Aunque nacieron originalmente como una opción para cuidar la salud de los pies por su forma ergonómica y su confort, en los 90 se colaron en los looks como tendencia. Catalogadas como ugly shoes enamoraron a las fashionistas y hoy son un básico presente en muchísimas marcas.

Esta semana, una de sus millones de adeptas pregunta a 'La Ordenatriz' cómo limpiarlas en profundidad. Se llevan a la playa, al campo, para hacer turismo por la ciudad, para ir la oficina... ¡Son todoterreno!

Y eso hace que acumulen suciedad y sudor de tanto trote.

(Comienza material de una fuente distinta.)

Lipopolysaccharide Biosynthesis / Recycling
1. Undecaprenyl phosphate-L-Ara4FN transferase (UPLA4FNT)
   Undecaprenyl phosphate + Uridine 5''-diphospho-{beta}-4-deoxy-4-formamido-L-arabinose => Undecaprenyl phosphate-4-amino-4-formyl-L-arabinose + UDP  (cytosol)
   Genes: VICG_00669-t26_1-p1 or VICG_01702-t26_1-p1

Pentose and glucuronate interconversions
1. Arabinose reductase (ARABR), EC 1.1.1.2, 1.1.1.21
   L-Arabinose + H+ + NADPH => L Arabinitol + NADP+  (cytosol)
   Genes: VICG_00571-t26_1-p1

Riboflavin metabolism
1. 2 5 diamino 6 ribitylamino 4 3H  pyrimidinone 5  phosphate deaminase (DRTPPD)
   2 5 diamino 6 ribitylamino 4 3H pyrimidinone 5 phosphate + H2O + H+ => 5-Amino-6-(5'-phosphoribitylamino)uracil + Ammonium  (cytosol)
   Genes: VICG_00195-t26_1-p1

Xylose Metabolism
1. Xylose reductase (XYLR), EC 1.1.1.21, 1.1.1.307
   H+ + NADPH + D-Xylose => NADP+ + Xylitol  (cytosol)
   Genes: VICG_00571-t26_1-p1

Starch and sucrose metabolism
1. Alpha,alpha-trehalase (TREHe), EC 3.2.1.28
   H2O + Trehalose => 2 D-Glucose  (extracellular space)
   Genes: VICG_02066-t26_1-p1
2. Glucosylglycerol-phosphate synthase (GGPS), EC 2.4.1.213
   ADPglucose + Glycerol 3-phosphate => ADP + 2-(beta-D-Glucosyl)-sn-glycerol 3-phosphate + H+  (cytosol)
   Genes: VICG_01107-t26_1-p1

Glycogen and sucrose metabolism
1. Sucrose phosphate synthase (SPS), EC 2.4.1.14
   D-Fructose 6-phosphate + UDPglucose => H+ + Sucrose 6-phosphate + UDP  (cytosol)
   Genes: VICG_00584-t26_1-p1

Lipid & Cell Wall Metabolism
1. AGAIAGT
   2,3-O-phytanyl-sn-glycero-1-phospho-myo-inositol + UDP-N-acetyl-D-glucosamine => N-Acetyl-D-glucosaminyl archaetidylinositol + H+ + UDP  (cytosol)
   Genes: VICG_00584-t26_1-p1
2. CDP-Diacylglycerol synthetase (Saureus) (DASYN_SA)
   CTP + H+ + 0.02 Phosphatidate (Saureus) => 0.02 CDPdiacylglycerol (Saureus) + Diphosphate  (cytosol)
   Genes: VICG_00593-t26_1-p1

Transport, chloroplast
1. Thiosulfate porter, chloroplast (TSULth), EC 3.6.3.25
   ATP [cytosol] + H2O [cytosol] + Thiosulfate [cytosol] => ADP [cytosol] + H+ [cytosol] + Phosphate [cytosol] + Thiosulfate [chloroplast]
   Genes: VICG_01163-t26_1-p1

Transport, mitochondria
1. Thiosulfate porter, mitochondria (TSULtm), EC 3.6.3.25
   ATP [cytosol] + H2O [cytosol] + Thiosulfate [cytosol] => ADP [cytosol] + H+ [cytosol] + Phosphate [cytosol] + Thiosulfate [mitochondrion]
   Genes: VICG_01163-t26_1-p1

Amino sugar and nucleotide sugar metabolism
1. L-glutamine:D-fructose-6-phosphate isomerase (deaminating) (GF6PTA_1), EC 2.6.1.16
   Beta-D-Fructose 6-phosphate + L-Glutamine => D-Glucosamine 6-phosphate + L-Glutamate  (cytosol)
   Genes: VICG_00959-t26_1-p1

Carbohydrates and related molecules
1. Arabinose reductase (ARABRr), EC 1.1.1.2, 1.1.1.21
   L-Arabinose + H+ + NADPH => L Arabinitol + NADP+  (cytosol)
   Genes: VICG_00571-t26_1-p1

Phosphate and sulfur
1. Sulfite reductase  NADPH2 (SULR_1), EC 1.8.1.2
   3 H2O + Hydrogen sulfide + 3 NADP+ => 4 H+ + 3 NADPH + Sulfite  (cytosol)
   Genes: VICG_01246-t26_1-p1

Complex Alcohol Metabolism
1. Aldehyde dehydrogenase  2 methylbutanol  NADP (ALCD22yi), EC 1.1.1.2, 1.1.1.21
   2 methylbutyraldehyde + H+ + NADPH => 2 methyl 1 butanol + NADP+  (cytosol)
   Genes: VICG_00571-t26_1-p1

Sterol Metabolism
1. C 22 sterol desaturase  NAD (C22STDSx)
   Ergosta 5 7 24 28 trienol + H+ + NADH + O2 => Ergosta 5 7 22 24 28 tetraen 3beta ol + 2 H2O + NAD+  (cytosol)
   Genes: VICG_02041-t26_1-p1
2. Cytochrome P450 lanosterol 14 alpha demethylase  NAD (LNS14DMx)
   2 H+ + Lanosterol + 3 NADH + 3 O2 => 4 4 dimethylcholesta 8 14 24 trienol + Formate + 4 H2O + 3 NAD+  (cytosol)
   Genes: VICG_02041-t26_1-p1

La manera de dejarlas impecables es tan sencilla como mágica, pero antes... un poco de historia de este modelo.

El responsable de su salto a la pasarela de moda fue Marc Jacobs, en 1993, para su ya mítico desfile de estilo grunge para la firma Perry Ellis.

Las lucieron las modelos, entre las que se encontraba Kate Moss, y se desató la locura. Más de tres décadas después, siguen siendo las sandalias más deseadas del verano, presentes en diferentes marcas que se inspiran en su diseño.

Están fabricadas en distintos materiales, como piel, ante, corcho y goma, lo que hace que su limpieza integral sea especial. Begoña Pérez, experta en orden y limpieza, nos da el producto ideal: su famosa fórmula mágica.

Un modelo de las famosas sandalias de la marca alemana. iStock

¿Qué lleva?

  • 500 ml de agua caliente.
  • Jabón en escamas.
  • 70 ml de amoniaco.

Se disuelve todo en agua, se deja enfriar y se introduce el líquido en una botella de espray.

El paso a paso

  • Coloca las sandalias dentro de una cubeta vacía. Esto nos servirá para trabajar cómodamente y recoger el exceso de líquido sin manchar nada.
  • Pulveriza la fórmula mágica generosamente sobre las tiras (ya sean de piel, sintéticas o ante) y la superficie del calzado. Con un cepillo de dientes, ve frotando con movimientos circulares para levantar la suciedad acumulada.
  • Para la parte interior de corcho y la suela de goma, aplica el producto y frota con un estropajo enérgicamente. La misión es quitar todos los restos de sudor que quedan en la zona que está en contacto con el pie. Así se elimina el olor también.
  • Cuando las tengamos listas, pasa un paño ligeramente humedecido con agua para retirar los restos que se hayan desprendido.
  • Déjalas secar pero nunca las pongas directamente al sol para evitar que se agrieten.

Y ya están listas para volver a usar y convertirlas en las verdaderas estrellas de tus estilismos. Sólo queda preguntarse... ¿por qué las siguen llamando ugly shoes?